In unseren bisher erschienenen Beiträgen hatten wir erläutert, wie man als Kunde unseriöse oder gar rechtswidrige Coaching-Verträge erkennt und vermeidet. Doch was ist zu tun, wenn der Vertrag bereits unterzeichnet wurde? Meist sind auch bereits erhebliche Anzahlungen geleistet worden – habe ich als Kunde Aussichten darauf, mein Geld zurückzuerhalten?
Diesen höchst aktuellen Fragen wollen wir uns im heutigen Beitrag widmen.
Selbstverständlich gibt es viele sehr gute Coaches und Coachings, die einen echten Mehrwert bieten und daher ihr Geld wert sind. Doch was, wenn sich die Werbeversprechen von professionellen Coaches und „garantiert“ hohen Umsätzen in Luft auflösen, aus der versprochenen 1:1-Betreuung plötzlich Online-Gruppencoachings werden und die vermeintlich „hochwertigen“ Schulungsmaterialen sich als in schlechter Qualität aufgenommene Videos herausstellen, die nicht einmal das inhaltliche Niveau eines Grundlagenkurses in Betriebswirtschaft und Marketing erreichen? Oder im schlimmsten Fall sogar schnell klar wird, dass das vermeintlich „todsichere“ Vertriebsmodell eigentlich nur darin besteht, weitere Kunden für Coachings und andere Produkte der Coaching-Agentur zu gewinnen – auch bekannt als Schnellballsystem oder Pyramidenschema?
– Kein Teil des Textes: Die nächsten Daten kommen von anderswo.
Column: pone.0071632.s002.xlsx-Day2_EtOH_vs_Ctrl_Diff_Exp-Â_2000-2013_Ingenuity_Systems_Inc_All_rights_reserved
Caption: zero. IPA pathway analysis of the 3,583 transcripts significantly altered over the three-day period (**Table S1**)  (XLSX)  Click here for additional data file
Genes (1134): DHCR24, ISCA1, MAP4, DCN, EFTUD2, ZDHHC13, MIEN1, SP8, HSPG2, IKZF3, CDK13, NEO1, ARHGAP24, CTPS2, TNNI2, MTMR2, HTT, ITGB1, SNRNP35, MARS2, ACOT13, ZBED5, MNT, RGS9BP, PCMTD1, HNRNPF, TP63, BRD2, CHUK, SNX14, CEP68, ID1, STAM, CDK20, IKBKG, RBPJ, AKTIP, CPQ, CELA3B, SMAD7, DNAH8, SLC67A2, CYTH1, STK3, ACTN4, CALR, CAVIN1, CLOCK, SEMA7A, LASP1, STOM, HNRNPH1, POLL, MMP12, HES6, MED1, F11R, RANBP1, SLC44A1, RASSF4, HOXC8, ACSM1, TMTC4, CSTF2, NUP43, MLLT11, IDH3A, ZNF24, EVI2B, TRIT1, MYBBP1A, E2F5, RIPK2, CDH2, SCP2, NKX2-5, UPP1, SNCG, PYGO1, DYNC2LI1, DCTN1, NOP2, SIN3A, LPIN1, LTBP3, NID2, GALE, WNK1, CA5B, CNTN3, ZUP1, EPB41L1, TSPAN6, UBE2G1, TADA1, CHAF1B, UBA7, CTDSPL2, PHF13, PLAG1, FBXO32, OIT3, KATNBL1, CREBBP, WHR1, RTF2, ARMC8, EPHA7, MYBL2, TPK1, FASN, BMP4, SLC27A3, CD14, DONSON, TMEM107, NSD1, ANGPTL4, HELB, GATB, TRAM1, RPS6KA1, SLFN12, TMEM150A, FABP5, IP6K2, DCTPP1, BNIP2, ANKRD12, CMTM4, PLEKHO2, NFATC2, KIF1B, CDC20, NNMT, FAM50A, RBM38, CUTC, CENPN, CRYBA4, SMARCC1, GATA4, SPARC, FNBP4, UBA1, GALNT2, FUNDC1, FARSB, ZFP91, HAUS1, PHF7, APBB1, COL1A2, PALLD, DGKA, NASP, GPNMB, ACIN1, RAB4A, TEX2, TYRO3, NUAK2, CLDN1, NAB2, PLK3, SLC25A38, EDIL3, GIMAP1, EMC1, JUN, AGO3, HLA-DMA, MCRIP2, DDX24, PLD1, MYL4, SPATA24, PDX1, RAX, USP9X, EPB41L3, ZMAT2, KLF4, MTHFD1, FGF5, MYL1, RNF4, DDB1, HNF4A, PSMD2, G3BP2, FABP3, DNAJC24, GDI1, PSMG2, VDR, HERC4, RPL4, PLIN4, ADAT1, BST2, FAT1, ANKRD1, GNB1L, TTLL4, ANK1, MAVS, KIAA0513, METTL13, SLC44A2, FBXW7, CCNE1, EIPR1, MYCN, TBL1X, ATAD5, UBE4A, BARD1, ID2, SLA, ITGA5, DYNC1I1, MYOD1, BCL2L1, GORASP2, NCDN, ST3GAL5, GCDH, ENO1, ERO1B, FANCD2, STOML2, TRIM33, BRD4, NR1D1, SH3BGRL, CCP110, TGFBR2, ATP6V0D1, APP, FAM184B, SLC9A9, SLC25A19, SOX2, HEY2, NREP, HAUS6, PPP1CB, SSBP2, S100PBP, TMEM9B, NFKBIB, PDE4DIP, CDK5RAP1, SLC25A27, RUNX1, SOX4, CIART, ADAMTS16, PAX7, GFI1, TFAP2C, SF1, ADAMTS4, SMARCD3, USP38, CENPM, GNPDA1, FSTL1, USP46, POLD1, SUPT16H, LRRC40, IRF2, ELK3, CUL4A, PCSK9, UPK1A, CCNL1, CELA1, CCN1, GATA1, LPL, TALDO1, SRPX2, RUFY2, CPSF6, GTPBP3, PPARGC1A, GLI1, ABCD4, HIC1, BMPER, NDUFAF5, CDKN2C, YWHAZ, PHLDA1, HAND1, PLIN2, POLR2J, FAM89B, TCF25, TNRC6A, RTN4, WASF2, GULP1, MAPK4, XRN2, RPIA, FZD1, KIF4A, IRX5, ELF4, TNC, PFKFB4, MYO1C, NKX3-1, NKAIN2, BHLHE40, LTA, ACTG2, DPEP2, TRPT1, MIS18BP1, YY1, PARD6A, FLII, DARS2, FOXL2, ZNF410, COL12A1, RAB23, ALKBH7, SAMD10, TIRAP, PPIC, CUTA, RXRG, CXCR4, ETS1, FRK, NFIC, GJA1, ARHGEF3, PBK, CAND2, NUDT1, LGALS3BP, DIPK1A, LBH, SERTAD2, KHDRBS1, EGR1, TNFRSF1A, CYP1B1, CBFB, TFPT, RDH14, SMARCB1, MEST, CEBPE, TAF4B, TET2, MAP3K20, ETV3, CRYBG3, MSX2, BRCA2, WLS, PLA2G4B, CAMK2N1, ENPP1, CBX7, BNIP3L, TBC1D10A, HDAC6, ASAH1, RGMB, ASAP2, TNNT3, RBM4B, KPNA1, MECR, BLOC1S1, TXNRD2, RNGTT, E2F3, COPE, TOP1, RETREG1, ATL2, TSPAN3, MAP1B, CHST15, RAB11FIP2, MYL11, KCNS1, FAM111A, DEK, ZGPAT, OGT, EHD2, TRIB3, PCDH7, REL, MYB, PPIE, NFAT5, TNNT1, TIMM10B, CDC45, IRX3, LIMA1, HTATIP2, CDC14B, RNF114, PKIG, ZC3H13, TBX18, YTHDF2, TRIM2, RNF11, ZNF326, UBE2Q2, FDXR, IL17RD, FAM20A, TBC1D14, WDR77, MXRA8, YIF1A, ZNF446, ATP6AP2, C1orf174, AVPI1, GNB4, RNF141, HIRIP3, RETSAT, MSH6, SNX9, BCL6, SMCHD1, INSL6, RPLP0, CLPX, KMT5B, GOLIM4, NOTCH1, EFNB2, PRR7, MTHFS, PER3, PAFAH1B3, MFAP3L, DHX33, PLAU, CLCN3, CCL7, HSD17B14, AHR, MGP, AIG1, TRUB2, PPP2R5D, KAT5, GNAQ, ZBTB16, UBE2E1, BCAR3, SELENOH, KLF5, G3BP1, NECTIN3, FOXO3, TCF19, CDKL2, MYCL, AQP1, OTX1, MOK, JUNB, MRTFA, PSME1, GPT, SUOX, PTPN12, PALS1, KIF3A, FHL2, NR3C1, HNRNPDL, PCSK4, ZMYND11, E2F4, RSRC1, CCND2, CHST11, MEGF9, AHDC1, HEBP1, EIF2S2, AR, XPNPEP1, DNAJC17, NID1, ASNS, SEMA5A, HOXD3, PRPF40A, ING1, HOXB4, ADSS1, RPL7A, NOP58, REEP6, XRCC6, TP53, ROCK2, LYAR, IFI30, ARSA, ZNF566, PIM2, TTC3, DUSP10, CDCA3, ALAS1, TYW1, OPN3, COX6B1, ESR1, TP53BP1, TMEM47, ATXN2, SRF, PSMC3IP, DTNA, CNN2, RBM39, PLCG2, EIF5, DRAP1, FGF7, KLF2, CSNK1D, NGF, ATP5F1E, STAT2, PAX3, ZNF217, MAD2L2, PCGF1, DUSP6, STRBP, ERRFI1, ERLEC1, NEK3, MVP, FOXC1, CMC2, DNAJC14, EED, SMC3, FHL3, GANAB, PPM1A, CELF2, PANK1, PDCL, YBEY, PIK3R3, CEBPA, EPRS1, CD1D, ESD, ZC4H2, CHRNG, KAT2B, BMP1, LRRC49, CCND3, KIF11, CCL5, SEMA3A, RUVBL1, SDC2, PRMT7, UFSP1, ARID5B, SKA2, MTA1, CHURC1, HMGB2, HOXA10, POLR3B, BMPR1A, XBP1, APRT, HEATR1, SMAD1, ZMIZ1, TCF7L1, OPTN, ERP44, RPL29, ANGPT4, ACTB, SEMA6D, IL1RAP, FCSK, CLDN12, ARHGEF25, HS6ST1, TNRC6B, SLC38A2, MYC, SWAP70, PGR, FRMD6, HSD11B1, SEPSECS, EIF4A2, ACTC1, VAC14, FGF23, SQOR, ACADL, CAMK1G, DDX5, MRPL1, SNUPN, ACOT7, PTGS1, GCH1, AQP11, AGBL1, GTF2H3, SLC37A3, INHBA, KCTD6, THBS2, TLE1, UHRF2, PARS2, MATR3, MLST8, MRPL2, RBBP7, HMGA1, MTG1, NDUFA7, TAF4, NPM3, MAPK6, NAA15, PTGIR, RAB7A, DCX, GLI2, RRP1B, NAA10, CYP2U1, DOK4, ECSIT, KNSTRN, CEBPB, CP, PRAG1, HDAC5, RAD54B, NUDC, FRAT2, GTF3A, RIN2, ZNF516, EXOC6, USP45, SF3B6, EGFR, CFL2, PRDM1, CRYZ, KIF22, DNAJB12, OMA1, FKBP5, TSN, TMED2, SEC14L2, ATP1B1, MGST3, TYK2, SMAD4, SH3KBP1, RASA1, ESYT2, STRIP2, REM2, AGGF1, RBM19, RALGPS2, PIH1D1, SYNM, ITPR1, TRPS1, CPLX2, PTP4A2, SLC25A15, CHCHD6, DUSP1, HYKK, ING4, EIF4EBP2, ZFYVE21, DNAJC4, PDE7A, TGFBR1, SLC48A1, TFDP1, AIMP2, GMDS, NIPSNAP1, ANAPC13, TDRD3, PIEZO2, BDH2, SAE1, MICALL2, MAFA, MFN1, MTPN, ACAD10, CLDN4, ALDH1L2, PDZD11, MCF2L, NAA25, RAD51AP1, PCYT1B, MRM3, MMP15, SLC66A3, COPS6, NCS1, CHKA, RPAIN, POPDC1, USP1, VGLL4, COLEC12, TCF7, CELF1, SLC22A7, LUC7L3, MYO10, NHP2, LRPPRC, CENPA, PPP1R10, PRSS8, MGST2, RNF34, RFFL, CD200, NCAPH2, RAB21, SRC, DBNL, H3-5, SMAD3, PURB, SERTAD3, SLC40A1, TG, SGCA, MRPS10, SOAT1, GYG1, KLHL22, SLC2A6, MED18, EZH2, MEGF10, BLM, TRIM29, ATP6V1A, WT1, SELENOS, CFL1, EP300, MUTYH, PSMC1, KLF6, FAM20C, SELENOM, LY6G6C, AATF, ICA1, ECI1, SLC19A1, ITGAV, BPNT1, COBLL1, DBP, RPS6KA5, GART, CTNNB1, ADCY9, DCPS, DPYSL3, PDLIM2, AGBL5, MAP1LC3A, MRPS18B, RFX2, RFC4, SNAI1, MMP19, KIF2C, UTP11, SPPL2A, FBXO36, CDKN2A, SRSF7, EHD1, SHOX2, RMND1, IGSF11, EGLN3, NCOA4, DPP6, TTLL1, TUBG1, TAGLN, HERC3, NOP14, DACT2, CDC25C, HIVEP2, CCDC80, RNASE4, UXT, SLC25A33, EFNA1, CREB5, ITGB7, VAMP1, SS18L1, INSIG1, CACNG1, TSPAN32, BNC2, SMARCA4, PSMB2, NTS, UBE3A, MAD2L1BP, NCAPD2, CHTOP, EIF3K, SARAF, FAM13C, BIRC5, ZBTB17, PRKAA2, SPTY2D1, ESRRA, DIRAS1, LAMTOR1, HAS2, RPS6KB2, ADRB2, PTGR1, SPDEF, TGM2, DMAC2, PTCH1, DNAJC5, RNF6, CHD1, FST, SMPDL3B, ASIC1, CNGB1, DYRK3, JUND, ARL4C, GSTM5, PXDN, HEG1, VMP1, RBM10, ADSS2, FTSJ1, CAV2, RPS19, LRP11, SNTB2, POMT1, CCHCR1, PAIP2B, TUFM, ASPH, PINX1, NEUROD2, FOS, TBX2, ACY1, TCF3, EGR2, STMN4, SLIT2, BTG1, ACAD9, KLHL24, GCHFR, NFKBIE, SLC35F6, BACH1, RORB, BLVRB, PPP3CA, COPG1, FOXC2, SCARA3, SP1, ARSJ, CDSN, AP3B1, KCNK2, H1-2, PMM2, GSDMD, CHMP2A, SLC35B3, MTBP, SNAP23, PANK3, BAALC, ATP6V0A1, NOTCH3, FYN, EZH1, SPTBN1, KEAP1, VRK2, NOC4L, RB1, MAN1A2, GET4, MTCH1, ATN1, GTF2F1, AKAP9, DPCD, RPL31, POLE, GLUD1, HEY1, TAF5, TCF4, TLE2, RND3, UBE2L6, EEF2K, STIP1, PHEX, MECP2, STAT5A, TIMM50, ATF2, HM13, OTUB2, COQ6, BCL2L11, TADA3, KCNN4, YBX1, NOA1, TCF7L2, RPL24, DNPH1, ANGPTL2, DCUN1D4, CREB1, SOBP, SGF29, HSD17B10, ZSWIM3, FOXG1, CCN2, S100A3, RBM6, MARCKSL1, CRLS1, PPARG, COL3A1, HDAC1, EPAS1, RIOK1, FLI1, DAG1, PTP4A3, ATF3, PDLIM5, TMEM53, MCM4, CORO1A, EPC1, ATF4, TTC33, SLC25A26, UBE2J2, CNOT4, SNX15, PPM1B, CEP57, CREB3L2, BPNT2, FOXO4, PHOSPHO1, LRSAM1, FOSL1, STXBP2, NT5C2, CCN4, OSR2, LIPE, DIPK1B, PRR11, NDST1, RCAN1, HEXIM1, VPS53, MSRB1, FAM120B, LHFPL6, CCT7, E2F1, SIGMAR1, MAX, SPRY4, NUTF2, SIN3B, ZWILCH, THAP7, PNPO, LSM2, MMP11, POLR2H, SF3B4, ALKBH8, CSDE1, HNRNPA2B1, FAM180A, SPAG9, NANOG, KLF13, HYAL2, EEF1D, ANLN, NAB1, FBXL13, ADCY7, SLC35B1, ZZZ3, LIMK1, KDM5B, TCF12, GDF15, SFXN3, CINP, GINS3, ZEB1, SUPT3H, PARP1, ADD1, HIF1A, SLC19A2, LUC7L, IRF6, CXADR, FLOT1, TENM3, UBE2N, SGMS1, MYO18A, CASP3, SHMT2, LIMD1, PKN1, ATP6V0C, ATP2A1, PPM1L, PTRH2, CDK5RAP2, CHCHD5, FECH, SNRNP25, COL6A1, PMF1, PAX4, NFKB1, BRCA1, PIK3R1, E2F2, EBF1, MLX, HNRNPA1, ELF2, PITX2, PKP1, GATA3, SP3, ZNRD2, PPP2R5E, FOXQ1, APLF, CD28, NR2C2AP, ACSS2, SRXN1, WASHC3, FMO1, NCSTN, DHX37, ALOX5AP, TIPE2, SENP1, ACSBG1, NUP155, BDNF, ALDH3B1
Gene lists read by software from the paper's tables and supplementary files (Rummagene). Names were converted to human gene symbols, whatever the organism studied; row order is not kept.

Genes (6): IL1B, IL17A, TREM1, TNF, IL13, CCL5
Column: BPA-29-513-s004.xlsx-Blatt1-Upstream_Regulator
Caption: to the cytokine family with TNF showing highest significant activation levels in GAMs (Table **S3**)  Table S3. Ingenuity pathway analysis reveals upstream regulators of GAM polarization. Ingenuity pathway analyses reveals top 10 upstream regulators leading to the particular gene expression phenotype in GAMs in comparison to normal WM microglia. An upstream regulator can deemed significant if associated P‐value of overlap is less than 1E‐02. Furthermore, it is considered as activated if associated z‐score is greater than 2 (or alternatively inhibited is z‐score is less than −2)  Click here for additional data file

Paper: PMC6849857
Paper: PMC8369308
Source: Rummagene, which extracts columns of genes from supplementary tables. Genes are given as human symbols even where the study used another organism, and not in the table's order.

Column: mmc1.docx-0-Human
Caption: Supplemental Materials
Genes (7): ADIPOQ, AGPAT2, CEBPA, FABP4, LEP, PLIN1, SLC2A4
Paper: PMC3554755
Source: Rummagene, which extracts columns of genes from supplementary tables. Genes are given as human symbols even where the study used another organism, and not in the table's order.

Column: pone.0054048.s002.doc-0-Unnamed_0
Caption: p = 0.0726, as compared to patients whose tumors had low PIK3CA mRNA levels (**Table S2**)  Univariate analysis of mRNA level correlation with DFS and OS for each biomarker of the IGFR pathway. Cutoffs at 50th percentile unless otherwise indicated.(DOC)  Click here for additional data file
Genes (6): PIK3R1, MAPK9, PIK3CA, SOCS2, MAP2K1, IGFBP3

Column: pone.0054048.s002.doc-1-Unnamed_0
Genes (6): IGF1R, PIK3R1, IGFBP3, SOCS2, MAPK9, MAP2K1
Paper: PMC8291886
Gene lists read by software from the paper's tables and supplementary files (Rummagene). Names were converted to human gene symbols, whatever the organism studied; row order is not kept.

Column: KBIE_11_1847398.nxml--Gene_name
Caption: 4b,c. The detailed information of DEPs for constructing the prognostic signature was summarized in **Table 1**  The detailed information of differentially expressed proteins for constructing the prognostic signatureAADATADH1CAKR7A3CALML3CDK1DESEHD3ENO3FBP2GPD1IL33LOXL2MDKMKI67P4HA1P4HA2PGM5PHYHD1PLCXD3PLIN4PRKAR2BPRPHSFNSRPX
Genes (24): GPD1 MDK PRPH CDK1 MKI67 PLCXD3 PLIN4 CALML3 IL33 P4HA2 FBP2 SFN AKR7A3 SRPX LOXL2 ADH1C PRKAR2B PGM5 PHYHD1 ENO3 EHD3 P4HA1 AADAT DES
Column: mmc3.xlsx-Table_S2C-gene
Genes (766): RSPO2 SNTG1 SYT7 PRKD1 SMAD3 GABRB1 DENND3 PDE5A PEBP1 ST6GALNAC5 SEMA3A GTF2I KCTD17 TMEM178B SSBP2 TMEM144 ATRX SLIT2 OLFM2 KCNMA1 MAPK8IP3 PPP3CB CBX6 FUT9 CPLX2 BCL11B SGTA ARPP19 CDH13 ZNF804A TTL RGS4 ICA1 PTPN13 LUC7L3 SLC9A6 NTNG1 RIT2 SRPK1 ARID1A TMEM232 DRC4 STXBP1 SCN2B IDH2 SULT4A1 IGSF21 NRXN1 MAP4K4 ANO3 SRGAP1 DYNC1H1 RPS14 HSPD1 WDR82 HGSNAT NKAIN2 ATXN7L3 OLFM1 TMEM63B MT-CO3 SLC39A11 LRRC4B PIGL MAST3 RAB40C VWC2 GRK5 PKNOX2 TYRO3 KIF5C SORBS2 ELAVL3 MCHR2 SLC6A8 BCAS1 GALNTL6 GRIK2 INPP4B PDXDC1 TOM1L1 AAK1 SPDYE2 ARHGDIA SPNS2 PDE1A CLU MMP17 KIF13A NAV3 THY1 USP11 GHR PSD TNR NWD2 ESRRG LANCL1 NUDT3 ANGPTL1 CAMK2N1 PDE10A KCNH7 KIF1A CCNG2 SEZ6L2 PUS7L PTPRD ARHGAP18 CTNNA3 LINGO1 SYNPO ARL17B CPNE5 KIRREL3 SHPRH PDE7B SHISA7 NR2F1 SNX30 CAMTA2 UBE3A MACROD2 CAMK2B RAB3B PCDH11X NYAP2 BAIAP2 SLIT1 PCDH9 PALLD ACTR1A PGP RPL41 NR3C2 FXR1 SSBP3 ADGRV1 DDX3Y MAZ MLIP RPL31 TPM3 MEIS2 UBE2M AGRN CDH12 DOCK4 RELN KCNJ3 PLXDC2 PCLO LDB2 MTPN DLC1 TRPS1 SOX5 CLIP3 ZFY MEIS3 UQCRB KDM5D SYT1 HS3ST2 PTCHD4 GREB1L SEC14L5 OPRM1 SLC8A3 CPNE7 TCF25 KCNC2 KNDC1 NAT14 EFNA5 RAB11B LRRC4C SCD5 ADGRB2 RPS6KB2 HIBCH MIPOL1 ENTPD6 TTN CRLF3 MAST4 CXXC5 PARM1 RHOBTB2 NOXA1 B3GAT2 FRAS1 SHC3 ST6GAL2 TUBB4B ETV5 ZNF675 KCNB1 KLHDC3 KDM4B RASGEF1B CTXN1 SLIT3 SEMA5A HTR2C LRFN5 EPHA5 SORBS1 RNF111 GRIN1 ME1 PDGFC CEP126 VGF ZBTB7A HS3ST5 NRXN3 PPP5C LIMK2 FAM110B ADGRA1 TARBP1 RPS4Y1 LMO3 GAP43 ADAM11 CMIP PKM OLFM3 MAP2K4 LSAMP ALCAM JPH4 FSTL4 RIN2 SEMA6B GUK1 DCLK2 ACAP3 NPAS3 SHC2 BCR NEUROD2 PLPPR2 MOSMO PLP1 ZNF385D MVD CSGALNACT1 EPB41L1 CAPS2 ST6GALNAC3 REV3L TET3 UNC13A MBP SHOC2 SGCD RAI1 MT-ND1 ARPP21 PPP1R9B RHBDD2 HABP4 CADPS2 INTS1 PTPRM NUCKS1 FGF12 XPO5 NRXN2 ADGRL3 SVOP MT-ND4 HPCA ANKRD26 CDK5R2 ZNF385B PLCL1 CA10 BBIP1 PRR16 SYNJ2 MAPT GTF3C1 ZNF316 RANGAP1 ARHGEF25 GFOD1 GAB1 SLC4A8 JCAD SIK3 YWHAB DNAJA4 DLGAP4 NELL1 CAMK1D PTGR1 AGAP1 ZDHHC11 MLXIPL CEND1 COCH DNHD1 PDCD7 NAIP NAALADL2 VWC2L MEF2C SCN1A PHACTR3 LRFN2 PRPF19 RBFOX3 TCF12 SDC3 EEF1A2 SLC35F3 SIRPA SLC6A17 CPLX1 LRRC8B PRKDC SCAI SNTB2 CXXC4 BRINP3 SNAP23 CTNNA1 CDH10 AP2S1 DYNC1I1 CCSER1 SEMA3C EIF4H GALNT13 CNKSR2 AJAP1 GPC5 SLC44A5 SYT4 ATCAY EPB41L4B ARL15 SH3GLB2 MICAL2 SREBF2 DPP7 OTOGL SYT17 CTSB GNB5 SV2A EPB41 PTPN4 GRM7 SNRPN KCNQ5 RPH3A KCTD8 LZTS1 CIRBP MVB12B FGFR2 AMPH MALRD1 FXYD7 SORCS1 CAP2 JUND ZBTB16 BACE2 CALM1 SPOCK1 DPYD LRRTM4 GAS7 HTR1E BEX1 TSPYL1 POLR1A DOK6 KHDRBS2 PTPRJ ADGRB3 CNTNAP2 KMT5B RFTN1 HNRNPH2 SGK1 SYN1 SET NUAK1 GRIN3A PPP2CB TF MGST1 HS6ST3 HSD17B12 ADAMTS19 ADAMTS2 PDE3B IQSEC1 NLGN4Y LZTS3 GRM5 KCND2 NRG1 LMTK1 MPDZ LARP1 COL11A1 NDFIP1 NTRK2 SOS1 ADCY8 MRPL41 VSNL1 CHRM2 GMFB ATP9A LRRC37A2 ICAM5 STK11 PER1 CES4A ZMIZ2 TMSB10 TFDP2 NSMF PTPRN LAMA2 MAPK11 PCDH15 PABPN1 CNTN4 KCNIP3 DOC2A TLL1 SERINC3 CSMD3 SYN2 ADGRB1 SORL1 PKD2 SLC8A2 PRKCE PER2 PARG RNPS1 PPP2R2B ROBO2 PREX1 GSE1 CNTN5 USP47 PIP4K2A CDH18 CDIP1 SPDYE5 CCNI ZDHHC11B TCERG1L ATP1B1 CAMK2A GPM6B NAP1L3 NPTXR DLGAP3 PAPPA2 PTK2B PTPRK TMSB4X CELF4 EPHB6 MARCKS ZFPM2 UBR5 PCSK6 NCAM2 SLC12A2 SLC7A5 ASCC3 NCS1 EFHD2 PRICKLE1 CCDC171 IQCJ-SCHIP1 FAM81A SPAG16 ZFHX3 PLXNA4 TRIP11 DRC2 NPTX1 SAMTOR MCTP1 FTH1 DACH1 ANKRD33B MBNL1 NOVA2 ABLIM2 MPP7 HIPK2 PSEN1 MT-CO1 CAMKK2 RPS6KA5 SLC60A1 FGF14 GRID2 NUDT21 SPDYE3 DHFR MIB1 HRH2 DLG2 AGBL1 LHFPL6 GOLGA8B BACH2 DNMT3A ACVR2A ZNF236 DNAJB1 ZNF804B CSMD1 TMEM59L EPHA6 TUBB2A CDC42BPA SON RGS6 GALNT14 SLC17A7 WFS1 MAPK10 SPOCK3 TBC1D19 ZNF565 PPARG TAGLN3 RAC1 MT-CO2 CACNG8 PODXL2 RILPL1 PTPRA LIMK1 UTY WSB1 PTPRT PYGB SRGAP2B KIAA1549L NEGR1 EML6 VPS13A HMGB1 GOLGA7B THRA VIPR1 MYRIP STUM NFASC SELENOW DGKZ GALNT17 TRHDE SPRED1 NBDY NRSN2 POM121 HK1 SPTBN2 MT-CYB DPP10 ABHD3 ANO5 DIRAS1 CFAP299 SRGAP2 TIMP3 ST6GALNAC6 GOLGB1 DLG4 ARMCX5-GPRASP2 NLGN1 SEM1 CEP290 CABP1 AIG1 CNTN1 TSPYL2 DNAJC5 ZMIZ1 ENSA KIF26B PCDH11Y TMTC2 PACSIN1 PHYHIP RNF24 HSPA4L NCOR2 MICAL3 AGAP2 TRAPPC9 NTRK3 ZKSCAN1 ANAPC5 SV2B TMEM132D HDAC5 SNTG2 B3GAT1 KCTD1 ZEB1 SPARCL1 CALM3 MAMLD1 TUBA1B DGKB FILIP1L EFR3B RTF1 MOXD1 TTYH3 PCSK5 TENM1 SRSF5 SYT12 SUMO3 ATP5F1B ASAP2 GRIA4 MGAT3 BOD1L1 NRP1 RTN4RL1 UBASH3B CHN2 CDKN2D PHACTR2 BCL2 ST6GAL1 SYT11 NRGN SNX31 CLSTN1 NTM CDH20 TLE4 FAAH CRYL1 PEAK1 CDKL1 KCNQ2 NUDCD3 MAPK8IP1 LRP1B SEC24D USP9Y DSE SLC6A7 LUZP2 KLHL4 APLP1 MT-ND2 SPRED2 MAK ADAP1 MOB3B RUFY1 P2RY14 CELSR2 PLEKHH1 ATP6V0B SLC25A29 ARFGAP1 LRFN4 APBA2 EGFL7 FER EPHA7 SECISBP2 PDZD4 SNCA PI4KA SLC24A4 RPL21 BRSK1 ASAP1 AGO2 TMEM165 PRKCB PNMA3 CDC14B HSPH1 PTPRG KCNT2 LMTK3 SOBP MSRB3 SEZ6L ZNF638 CADM2 STRN4 INF2 ITPR2 DSCAML1 UNC13C SCN3B NFIX MAML2 N4BP2L2 PELI2 IPCEF1 MAPK3 VWA8 NCALD CHRM3 GABBR2 KCNH5 CHD5 ESYT2 PAPOLA RALYL DYNLL2 TMEM130 FRRS1L NAV1 RFX3 ABCB1 HDAC4 GRIP1 ATP2B2 PTMS NEURL1 APBB1 TUBB4A KANSL1L GABRG3 GRB14 GNAO1 FARP1 PDE8A ANKRD30BL CNTNAP3B CDH8 HOMER1 NPIPB11 PCDH7 PTPN5 SPHKAP ELMO1 MAP1A SLC26A3 SEMA6D ROBO1 RPL7 MPPED1 KIFC2 BCL11A
Paper: PMC8728617
Source: Rummagene, which extracts columns of genes from supplementary tables. Genes are given as human symbols even where the study used another organism, and not in the table's order.

Column: EMBR-23-e52234-s001.xlsx-Predicted_TargetsxGSEO_Analysis-Unnamed_2
Caption: candidates based on the miR‐181a‐5 and ‐2‐3p mature sequences, common to both strands (Dataset **EV1**)  Dataset EV1  Click here for additional data file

In solchen Fällen ist schnelles Handeln geboten, denn mit jeder weiteren Zahlung an den Coach steigt das Risiko, sein Geld entweder erst nach einem Rechtsstreit oder im schlimmsten Fall überhaupt nicht zurückzubekommen (zum Beispiel aufgrund einer Insolvenz des Coaches). Abgesehen von dieser wirtschaftlichen Problematik bestehen auch juristische Risiken, da etwa eine Widerrufsfrist ablaufen kann oder eine Anfechtung des Vertrags nach zu großem Zeitablauf nicht mehr möglich ist.